Danu menaikkan sebelah alisnya, menangkap basah sikap protektif Bima yang sangat agresif siang ini. Namun, Danu tidak terpancing untuk emosi. Ia justru terkekeh pelan, menatap Bima dengan senyum menantang yang elegan. "Gue cuma nanya Kirana, Bim. Opsi tumpangan itu hak dia buat milih. Lagian kalau cuma evaluasi draf, bukannya bisa dikerjain sambil makan sore? Gue bisa sekalian temani kalian kalau emang itu urusan proyek."
"Nggak perlu. Struktur kerja tim gue sifatnya tertutup," balas Bima lempeng, mutlak, dan tidak menerima negosiasi dalam bentuk apa pun.
Kirana menatap punggung lebar Bima di depannya dengan mata membelalak. Sejak kapan jadwal evaluasi draf proyek mereka mendadak dipindahkan ke jam empat sore ini? Bukankah tadi di dalam ruangan dosen mereka sudah sepakat kalau revisi baru akan dimulai besok malam via Google Docs? Kirana ingin sekali memprotes dan menjewer lengan kemeja Bima, namun melihat ketegangan yang nyata di antara kedua cowok seangkatan ini, ia memilih untuk menahan diri demi keselamatan reputasinya di koridor kampus.
Danu akhirnya menghela napas pelan, menyadari bahwa mengeras di depan Bima saat ini hanya akan membuat suasana semakin tidak kondusif bagi Kirana. Ia mundur setengah langkah, lalu menatap Kirana dari balik bahu Bima. "Ya sudah kalau begitu, Ra. Aku duluan ya, buku-bukunya harus segera aku balikin ke perpus soalnya. Sampai ketemu nanti, ya."

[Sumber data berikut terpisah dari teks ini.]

Propanoate metabolism in an organism or community that the file does not name
Subsystem of 240612_draft_model (AzizBenA/iABA974_SoF1_GEM), a genome-scale metabolic model of an organism or community that the file does not name. It holds 6 reactions and 7 genes.
The model file names no subsystems; reactions are grouped by the subsystem or pathway that their identifiers have in BiGG, VMH, KEGG or MetaCyc.

reaction | equation | compartment | EC | gene rule | PMID
Acetyl-CoA synthase (propionate) | ATP + Coenzyme A + Propionate (n-C3:0) -> AMP + Propanoyl-CoA + Diphosphate | cytosol | 6.2.1.17 | AAFOLC_07420 or AAFOLC_16545 or AAFOLC_17955 | -
PACPT_1 | Coenzyme A + Propionyladenylate <-> AMP + Propanoyl-CoA | cytosol | - | AAFOLC_07520 | -
Propionyl-CoA carboxylase | ATP + Bicarbonate + Propanoyl-CoA -> ADP + H+ + (S)-Methylmalonyl-CoA + Phosphate | cytosol | 6.4.1.3 | AAFOLC_07955 or AAFOLC_16805 | -
PPNDH2 | Flavin adenine dinucleotide oxidized + Propanoyl-CoA <-> Flavin adenine dinucleotide reduced + Propenoyl-CoA | cytosol | - | AAFOLC_10245 | -
APAT_1 | ATP + Propionate (n-C3:0) <-> Propionyladenylate + Diphosphate | cytosol | - | AAFOLC_07520 | -
(S)-Methylmalonate semialdehyde:NAD+ oxidoreductase (CoA-propanoylating) | Coenzyme A + (S)-Methylmalonate semialdehyde + Nicotinamide adenine dinucleotide -> CO2 + Nicotinamide adenine dinucleotide - reduced + Propanoyl-CoA | cytosol | 1.2.1.27 | AAFOLC_10245 | -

"Iya, Kak. Hati-hati ya," jawab Kirana dengan senyum canggung yang dipaksakan.
Danu mengangguk tegas ke arah Bima. "Duluan, Bim."
Bima hanya membalas dengan anggukan kepala yang sangat tipis, nyaris tidak terlihat. Matanya terus mengawal langkah kaki Danu sampai cowok flanel itu benar-benar menuruni tangga koridor dan hilang di balik belokan gedung.

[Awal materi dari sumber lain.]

chorismate biosynthesis from 3-dehydroquinate in an organism or community that the file does not name
Subsystem of output_orthofinder_from_ec042 (PaulineGHG/aucomana), a genome-scale metabolic model of an organism or community that the file does not name. It holds 5 reactions and 7 genes.

1. 3-dehydroquinate dehydratase (3-DEHYDROQUINATE-DEHYDRATASE-RXN)
   3-dehydroquinate <=> 3-dehydroshikimate + H2O  (cytosol)
   Genes: UTI89_C1885

2. shikimate dehydrogenase (SHIKIMATE-5-DEHYDROGENASE-RXN)
   H+ + 3-dehydroshikimate + NADPH => shikimate + NADP+  (cytosol)
   Genes: (UTI89_C1884) or (UTI89_C3726)

3. shikimate kinase I (SHIKIMATE-KINASE-RXN)
   shikimate + ATP => H+ + shikimate 3-phosphate + ADP  (cytosol)
   Genes: (UTI89_C3888) or (UTI89_C0407)

4. 3-phosphoshikimate 1-carboxyvinyltransferase (2.5.1.19-RXN)
   shikimate 3-phosphate + phosphoenolpyruvate <=> 5-enolpyruvoyl-shikimate 3-phosphate + phosphate  (cytosol)
   Genes: UTI89_C0979

5. chorismate synthase (CHORISMATE-SYNTHASE-RXN)
   5-enolpyruvoyl-shikimate 3-phosphate => chorismate + phosphate  (cytosol)
   Genes: UTI89_C2614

Begitu situasi kembali sunyi, Bima langsung berbalik, menatap Kirana dengan tatapan yang sangat ketus dan tidak santai. "Supnya enak?" tanya Bima mendadak, intonasi suaranya terdengar sangat sinis dan tajam.
Kirana tersentak, dahi indahnya berkerut dalam. "Hah? Apaan sih, Bim? Tiba-tiba nanya sup."

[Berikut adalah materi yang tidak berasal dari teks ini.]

De Novo Triacylglycerol Biosynthesis TG(18:1(11Z)/18:4(6Z,9Z,12Z,15Z)/22:0) (SMP0074963, PW075979)

Organism: Bos taurus
Category: Metabolic

Summary
A triglyceride (TG, triacylglycerol, TAG, or triacylglyceride) is an ester derived from glycerol and three fatty acids. Triglycerides are the main constituents of body fat in humans and other animals, as well as vegetable fat. They are also present in the blood to enable the bidirectional transference of adipose fat and blood glucose from the liver, and are a major component of human skin oils (Wikipedia). De novo biosynthesis of triglycerides is also known as the phosphatidic acid pathway, and it is mainly associated with the liver and adipose tissue. All membrane-localized enzymes are coloured dark green in the image. First, dihydroxyacetone phosphate (or glycerone phosphate) from glycolysis is used by the cytosolic enzyme glycerol-3-phosphate dehydrogenase [NAD(+)] to synthesize sn-glycerol 3-phosphate. Second, the mitochondrial outer membrane enzyme glycerol-3-phosphate acyltransferase esterifies an acyl-group to the sn-1 position of sn-glycerol 3-phosphate to form 1-acyl-sn-glycerol 3-phosphate (lysophosphatidic acid or LPA). The next three steps are localized to the endoplasmic reticulum membrane. The enzyme 1-acyl-sn-glycerol-3-phosphate acyltransferase converts LPA into phosphatidic acid (1,2-diacyl-sn-glycerol 3-phosphate) by esterifying an acyl-group to the sn-2 position of the glycerol backbone. Next, magnesium-dependent phosphatidate phosphatase catalyzes the conversion of phosphatidic acid into diacylglycerol. Last, the enzyme diacylglycerol O-acyltransferase synthesizes triacylglycerol from diacylglycerol and a fatty acyl-CoA.

Reactions
1. NADH + Dihydroxyacetone phosphate + Hydrogen Ion => NAD + Glycerol 3-phosphate; enzyme: Glycerol-3-phosphate dehydrogenase [NAD(+)], cytoplasmic (GPD1)
2. Glycerol 3-phosphate + cis-Vaccenoyl-CoA => Coenzyme A + LPA(18:1(11Z)/0:0); enzyme: Dihydroxyacetone phosphate acyltransferase (GNPAT)
3. Transport: LPA(18:1(11Z)/0:0) [Mitochondrial Outer Membrane] => LPA(18:1(11Z)/0:0) [Endoplasmic Reticulum Membrane]
4. Stearidonoyl-CoA + LPA(18:1(11Z)/0:0) => Coenzyme A + PA(18:1(11Z)/18:4(6Z,9Z,12Z,15Z)); enzyme: 1-acyl-sn-glycerol-3-phosphate acyltransferase alpha (AGPAT1)
5. Water + PA(18:1(11Z)/18:4(6Z,9Z,12Z,15Z)) => DG(18:1(11Z)/18:4(6Z,9Z,12Z,15Z)/0:0) + Phosphate; enzyme: Lipin 1 (LPIN1)
6. DG(18:1(11Z)/18:4(6Z,9Z,12Z,15Z)/0:0) + Docosanoyl-CoA => Coenzyme A + TG(18:1(11Z)/18:4(6Z,9Z,12Z,15Z)/22:0); enzyme: Diacylglycerol O-acyltransferase 1 (DGAT1)

Linked pathways
Glycolysis via Dihydroxyacetone phosphate

Proteins
Glycerol-3-phosphate dehydrogenase [NAD(+)], cytoplasmic (GPD1, Q5EA88); Dihydroxyacetone phosphate acyltransferase (GNPAT, A4IF87); Lipin 1 (LPIN1, E1BPE8); Diacylglycerol O-acyltransferase 1 (DGAT1, Q8MK44); 1-acyl-sn-glycerol-3-phosphate acyltransferase alpha (AGPAT1, Q95JH2)

Metabolites
Coenzyme A; DG(18:1(11Z)/18:4(6Z,9Z,12Z,15Z)/0:0); Dihydroxyacetone phosphate; Docosanoyl-CoA; Glycerol 3-phosphate; Hydrogen Ion; LPA(18:1(11Z)/0:0); NAD; NADH; PA(18:1(11Z)/18:4(6Z,9Z,12Z,15Z)); Phosphate; Stearidonoyl-CoA; TG(18:1(11Z)/18:4(6Z,9Z,12Z,15Z)/22:0); Water; cis-Vaccenoyl-CoA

"Jus jeruk sama sup ayam ginseng. Logistik lo mewah banget semenjak sekelompok sama gue," sindir Bima lagi, sambil melangkah berjalan mendahului Kirana menuju arah parkiran motor tanpa menunggu balasan.
Kirana yang ditinggal begitu saja langsung mendengus kesal, menghentakkan kakinya ke lantai keramik sebelum akhirnya berlari kecil mengejar langkah lebar asisten lab Teknik tersebut.
"Bima! Tungguin gue! Lo utang penjelasan ya, sejak kapan kita ada jadwal evaluasi jam empat sore ini, hah?!" teriak Kirana kesal, mengabaikan fakta bahwa jantungnya di dalam sana sedang berdegup dengan ritme yang luar biasa berantakan karena sadar dirinya baru saja diperebutkan.